Write out again, exactly, the lines below starting at the one with "Organism: Microbulbifer pacificus" and ending at the one with "Step 2: 2-(alpha-Hydroxyethyl)thiamine".

§ **Stored data**:
BEGIN
Lipoic acid metabolism - Microbulbifer pacificus
KEGG pathway mpaf00785
Organism: Microbulbifer pacificus (Prokaryotes > Bacteria > other Gammaproteobacteria > Microbulbifer)
Class: Metabolism > Metabolism of cofactors and vitamins

## Pyruvate oxidation, pyruvate => acetyl-CoA (module M00307, complete in this genome)
Step 1: Pyruvate + Thiamin diphosphate => 2-(alpha-Hydroxyethyl)thiamine diphosphate. Pyruvate + Thiamin diphosphate <=> 2-(alpha-Hydroxyethyl)thiamine diphosphate + CO2 (R00014, EC 1.2.4.1). Catalysed by pyruvate dehydrogenase E1 component subunit alpha: pdhA (R5R33_00245); pyruvate dehydrogenase E1 component subunit beta: R5R33_00240; pyruvate dehydrogenase E1 component: aceE (R5R33_05290).
Step 2: 2-(alpha-Hydroxyethyl)thiamine diphosphate + Enzyme N6-(lipoyl)lysine <=> [Dihydrolipoyllysine-residue acetyltransferase] S-acetyldihydrolipoyllysine + Thiamin diphosphate (R03270, EC 1.2.4.1). Catalysed by pyruvate dehydrogenase E1 component subunit alpha: pdhA; pyruvate dehydrogenase E1 component subunit beta: R5R33_00240; pyruvate dehydrogenase E1 component: aceE.
Step 3: [Dihydrolipoyllysine-residue acetyltransferase] S-acetyldihydrolipoyllysine => Acetyl-CoA + Enzyme N6-(dihydrolipoyl)lysine. Acetyl-CoA + Enzyme N6-(dihydrolipoyl)lysine <=> CoA + [Dihydrolipoyllysine-residue acetyltransferase] S-acetyldihydrolipoyllysine (R02569, EC 2.3.1.12). Catalysed by pyruvate dehydrogenase E2 component (dihydrolipoyllysine-residue acetyltransferase): aceF (R5R33_05285), R5R33_07880.
* Alternative to steps 1-3: Pyruvate => Acetyl-CoA. Pyruvate + CoA + NAD+ <=> Acetyl-CoA + CO2 + NADH + H+ (R00209, EC 1.2.1.104). Catalysed by pyruvate dehydrogenase E1 component subunit alpha: pdhA; pyruvate dehydrogenase E1 component subunit beta: R5R33_00240; pyruvate dehydrogenase E1 component: aceE; dihydrolipoyl dehydrogenase: lpdA (R5R33_04360); pyruvate dehydrogenase E2 component (dihydrolipoyllysine-residue acetyltransferase): aceF, R5R33_07880.
Step 4: Enzyme N6-(dihydrolipoyl)lysine <=> Enzyme N6-(lipoyl)lysine. Enzyme N6-(dihydrolipoyl)lysine + NAD+ <=> Enzyme N6-(lipoyl)lysine + NADH + H+ (R07618, EC 1.8.1.4). Catalysed by dihydrolipoyl dehydrogenase: lpdA.

## Lipoic acid biosynthesis, plants and bacteria, octanoyl-ACP => dihydrolipoyl-E2/H (module M00881, complete in this genome)
Step 1: Octanoyl-[acp] => [Lipoyl-carrier protein E2]-N6-octanoyl-L-lysine. Octanoyl-[acp] + Lipoyl-carrier protein E2 <=> [Lipoyl-carrier protein E2]-N6-octanoyl-L-lysine + Acyl-carrier protein (R12427, EC 2.3.1.181). Catalysed by lipoyl(octanoyl) transferase: lipB (R5R33_14465).
Step 2: [Lipoyl-carrier protein E2]-N6-octanoyl-L-lysine => Enzyme N6-(dihydrolipoyl)lysine. [Lipoyl-carrier protein E2]-N6-octanoyl-L-lysine + [Fe-S] cluster scaffold protein carrying a [4Fe-4S]2+ cluster + 2 S-Adenosyl-L-methionine + 2 Reduced [2Fe-2S] ferredoxin + 8 H+ <=> Enzyme N6-(dihydrolipoyl)lysine + [Fe-S] cluster scaffold protein + 2 Hydrogen sulfide + 4 Fe2+ + 2 L-Methionine + 2 5'-Deoxyadenosine + 2 Oxidized [2Fe-2S] ferredoxin (R12423, EC 2.8.1.8). Catalysed by lipoyl synthase: lipA (R5R33_14470).
Step 3: From the substrate of step 1: Octanoyl-[acp] => [Glycine cleavage system H]-N6-octanoyl-L-lysine. Octanoyl-[acp] + Glycine cleavage system H <=> [Glycine cleavage system H]-N6-octanoyl-L-lysine + Acyl-carrier protein (R12428, EC 2.3.1.181). Catalysed by lipoyl(octanoyl) transferase: lipB.
Step 4: [Glycine cleavage system H]-N6-octanoyl-L-lysine => Dihydrolipoylprotein. [Glycine cleavage system H]-N6-octanoyl-L-lysine + [Fe-S] cluster scaffold protein carrying a [4Fe-4S]2+ cluster + 2 S-Adenosyl-L-methionine + 2 Reduced [2Fe-2S] ferredoxin + 8 H+ <=> Dihydrolipoylprotein + [Fe-S] cluster scaffold protein + 2 Hydrogen sulfide + 4 Fe2+ + 2 L-Methionine + 2 5'-Deoxyadenosine + 2 Oxidized [2Fe-2S] ferredoxin (R12424, EC 2.8.1.8). Catalysed by lipoyl synthase: lipA.

## Glycine cleavage system (module M00621, complete in this genome)
Step 1: Glycine + Lipoylprotein <=> [Protein]-S8-aminomethyldihydrolipoyllysine + CO2 (R03425, EC 1.4.4.2). Catalysed by glycine cleavage system P protein (glycine dehydrogenase): gcvP (R5R33_14095).
Step 2: [Protein]-S8-aminomethyldihydrolipoyllysine + Tetrahydrofolate <=> Dihydrolipoylprotein + 5,10-Methylenetetrahydrofolate + Ammonia (R04125, EC 2.1.2.10). Catalysed by glycine cleavage system T protein (aminomethyltransferase): gcvT (R5R33_11915).
Step 3: Dihydrolipoylprotein <=> Lipoylprotein. Dihydrolipoylprotein + NAD+ <=> Lipoylprotein + NADH + H+ (R03815, EC 1.8.1.4). Catalysed by dihydrolipoyl dehydrogenase: lpdA.
Step 4: From the substrate of step 2: Glycine + Tetrahydrofolate => Ammonia + 5,10-Methylenetetrahydrofolate. Glycine + Tetrahydrofolate + NAD+ <=> 5,10-Methylenetetrahydrofolate + Ammonia + CO2 + NADH + H+ (R01221, EC 1.4.1.27). Catalysed by glycine cleavage system P protein (glycine dehydrogenase): gcvP; dihydrolipoyl dehydrogenase: lpdA; glycine cleavage system T protein (aminomethyltransferase): gcvT; glycine cleavage system H protein: gcvH (R5R33_11920).

## Further reactions
* Links Enzyme N6-(dihydrolipoyl)lysine + 2-Methylpropanoyl-CoA and [Dihydrolipoyllysine-residue (2-methylpropanoyl)transferase] S-(2-methylpropanoyl)dihydrolipoyllysine. 2-Methylpropanoyl-CoA + Enzyme N6-(dihydrolipoyl)lysine <=> CoA + [Dihydrolipoyllysine-residue (2-methylpropanoyl)transferase] S-(2-methylpropanoyl)dihydrolipoyllysine (R02662, EC 2.3.1.168). Catalysed by 2-oxoisovalerate dehydrogenase E2 component (dihydrolipoyl transacylase): R5R33_09610, R5R33_00235.
* Links Enzyme N6-(dihydrolipoyl)lysine + (S)-2-Methylbutanoyl-CoA and [Dihydrolipoyllysine-residue (2-methylpropanoyl)transferase] S-(2-methylbutanoyl)dihydrolipoyllysine. (S)-2-Methylbutanoyl-CoA + Enzyme N6-(dihydrolipoyl)lysine <=> CoA + [Dihydrolipoyllysine-residue (2-methylpropanoyl)transferase] S-(2-methylbutanoyl)dihydrolipoyllysine (R03174, EC 2.3.1.168). Catalysed by 2-oxoisovalerate dehydrogenase E2 component (dihydrolipoyl transacylase): R5R33_09610, R5R33_00235.
* Links Enzyme N6-(dihydrolipoyl)lysine + 3-Methylbutanoyl-CoA and [Dihydrolipoyllysine-residue (2-methylpropanoyl)transferase] S-(3-methylbutanoyl)dihydrolipoyllysine. 3-Methylbutanoyl-CoA + Enzyme N6-(dihydrolipoyl)lysine <=> CoA + [Dihydrolipoyllysine-residue (2-methylpropanoyl)transferase] S-(3-methylbutanoyl)dihydrolipoyllysine (R04097, EC 2.3.1.168). Catalysed by 2-oxoisovalerate dehydrogenase E2 component (dihydrolipoyl transacylase): R5R33_09610, R5R33_00235.
* 2-Oxoglutarate + Thiamin diphosphate => 3-Carboxy-1-hydroxypropyl-ThPP. 2-Oxoglutarate + Thiamin diphosphate <=> 3-Carboxy-1-hydroxypropyl-ThPP + CO2 (R00621, EC 1.2.4.2). Catalysed by 2-oxoglutarate dehydrogenase E1 component: R5R33_04370.
* 3-Carboxy-1-hydroxypropyl-ThPP + Enzyme N6-(lipoyl)lysine <=> [Dihydrolipoyllysine-residue succinyltransferase] S-succinyldihydrolipoyllysine + Thiamin diphosphate (R03316, EC 1.2.4.2). Catalysed by 2-oxoglutarate dehydrogenase E1 component: R5R33_04370.
* Links Thiamin diphosphate + 3-Methyl-2-oxobutanoic acid and 2-Methyl-1-hydroxypropyl-ThPP. 3-Methyl-2-oxobutanoic acid + Thiamin diphosphate <=> 2-Methyl-1-hydroxypropyl-ThPP + CO2 (R07599, EC 1.2.4.4). Catalysed by 2-oxoisovalerate dehydrogenase E1 component subunit alpha: pdhA (R5R33_09600); 2-oxoisovalerate dehydrogenase E1 component subunit beta: R5R33_09605; 2-oxoisovalerate dehydrogenase E1 component: R5R33_07890.
* Links 2-Methyl-1-hydroxypropyl-ThPP + Enzyme N6-(lipoyl)lysine and Thiamin diphosphate + [Dihydrolipoyllysine-residue (2-methylpropanoyl)transferase] S-(2-methylpropanoyl)dihydrolipoyllysine. 2-Methyl-1-hydroxypropyl-ThPP + Enzyme N6-(lipoyl)lysine <=> [Dihydrolipoyllysine-residue (2-methylpropanoyl)transferase] S-(2-methylpropanoyl)dihydrolipoyllysine + Thiamin diphosphate (R07600, EC 1.2.4.4). Catalysed by 2-oxoisovalerate dehydrogenase E1 component subunit alpha: pdhA; 2-oxoisovalerate dehydrogenase E1 component subunit beta: R5R33_09605; 2-oxoisovalerate dehydrogenase E1 component: R5R33_07890.
* Links Thiamin diphosphate + 4-Methyl-2-oxopentanoate and 3-Methyl-1-hydroxybutyl-ThPP. 4-Methyl-2-oxopentanoate + Thiamin diphosphate <=> 3-Methyl-1-hydroxybutyl-ThPP + CO2 (R07601, EC 1.2.4.4). Catalysed by 2-oxoisovalerate dehydrogenase E1 component subunit alpha: pdhA; 2-oxoisovalerate dehydrogenase E1 component subunit beta: R5R33_09605; 2-oxoisovalerate dehydrogenase E1 component: R5R33_07890.
* Links 3-Methyl-1-hydroxybutyl-ThPP + Enzyme N6-(lipoyl)lysine and Thiamin diphosphate + [Dihydrolipoyllysine-residue (2-methylpropanoyl)transferase] S-(3-methylbutanoyl)dihydrolipoyllysine. 3-Methyl-1-hydroxybutyl-ThPP + Enzyme N6-(lipoyl)lysine <=> [Dihydrolipoyllysine-residue (2-methylpropanoyl)transferase] S-(3-methylbutanoyl)dihydrolipoyllysine + Thiamin diphosphate (R07602, EC 1.2.4.4). Catalysed by 2-oxoisovalerate dehydrogenase E1 component subunit alpha: pdhA; 2-oxoisovalerate dehydrogenase E1 component subunit beta: R5R33_09605; 2-oxoisovalerate dehydrogenase E1 component: R5R33_07890.
* Links Thiamin diphosphate + (S)-3-Methyl-2-oxopentanoic acid and 2-Methyl-1-hydroxybutyl-ThPP. (S)-3-Methyl-2-oxopentanoic acid + Thiamin diphosphate <=> 2-Methyl-1-hydroxybutyl-ThPP + CO2 (R07603, EC 1.2.4.4). Catalysed by 2-oxoisovalerate dehydrogenase E1 component subunit alpha: pdhA; 2-oxoisovalerate dehydrogenase E1 component subunit beta: R5R33_09605; 2-oxoisovalerate dehydrogenase E1 component: R5R33_07890.
* Links 2-Methyl-1-hydroxybutyl-ThPP + Enzyme N6-(lipoyl)lysine and Thiamin diphosphate + [Dihydrolipoyllysine-residue (2-methylpropanoyl)transferase] S-(2-methylbutanoyl)dihydrolipoyllysine. 2-Methyl-1-hydroxybutyl-ThPP + Enzyme N6-(lipoyl)lysine <=> [Dihydrolipoyllysine-residue (2-methylpropanoyl)transferase] S-(2-methylbutanoyl)dihydrolipoyllysine + Thiamin diphosphate (R07604, EC 1.2.4.4). Catalysed by 2-oxoisovalerate dehydrogenase E1 component subunit alpha: pdhA; 2-oxoisovalerate dehydrogenase E1 component subunit beta: R5R33_09605; 2-oxoisovalerate dehydrogenase E1 component: R5R33_07890.
* [Dihydrolipoyllysine-residue succinyltransferase] S-glutaryldihydrolipoyllysine => Enzyme N6-(dihydrolipoyl)lysine + Glutaryl-CoA. Glutaryl-CoA + Enzyme N6-(dihydrolipoyl)lysine <=> CoA + [Dihydrolipoyllysine-residue succinyltransferase] S-glutaryldihydrolipoyllysine (R02571, EC 2.3.1.61). Catalysed by 2-oxoglutarate dehydrogenase E2 component (dihydrolipoamide succinyltransferase): odhB (R5R33_04365).
* [Dihydrolipoyllysine-residue succinyltransferase] S-succinyldihydrolipoyllysine => Succinyl-CoA + Enzyme N6-(dihydrolipoyl)lysine. Succinyl-CoA + Enzyme N6-(dihydrolipoyl)lysine <=> CoA + [Dihydrolipoyllysine-residue succinyltransferase] S-succinyldihydrolipoyllysine (R02570, EC 2.3.1.61). Catalysed by 2-oxoglutarate dehydrogenase E2 component (dihydrolipoamide succinyltransferase): odhB.

## Modules complete in this genome
* Glycine cleavage system (M00621)
* Pyruvate oxidation, pyruvate => acetyl-CoA (M00307)
* Lipoic acid biosynthesis, plants and bacteria, octanoyl-ACP => dihydrolipoyl-E2/H (M00881)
END
§ **Solution to this task**:
Organism: Microbulbifer pacificus (Prokaryotes > Bacteria > other Gammaproteobacteria > Microbulbifer)
Class: Metabolism > Metabolism of cofactors and vitamins

## Pyruvate oxidation, pyruvate => acetyl-CoA (module M00307, complete in this genome)
Step 1: Pyruvate + Thiamin diphosphate => 2-(alpha-Hydroxyethyl)thiamine diphosphate. Pyruvate + Thiamin diphosphate <=> 2-(alpha-Hydroxyethyl)thiamine diphosphate + CO2 (R00014, EC 1.2.4.1). Catalysed by pyruvate dehydrogenase E1 component subunit alpha: pdhA (R5R33_00245); pyruvate dehydrogenase E1 component subunit beta: R5R33_00240; pyruvate dehydrogenase E1 component: aceE (R5R33_05290).
Step 2: 2-(alpha-Hydroxyethyl)thiamine diphosphate + Enzyme N6-(lipoyl)lysine <=> [Dihydrolipoyllysine-residue acetyltransferase] S-acetyldihydrolipoyllysine + Thiamin diphosphate (R03270, EC 1.2.4.1). Catalysed by pyruvate dehydrogenase E1 component subunit alpha: pdhA; pyruvate dehydrogenase E1 component subunit beta: R5R33_00240; pyruvate dehydrogenase E1 component: aceE.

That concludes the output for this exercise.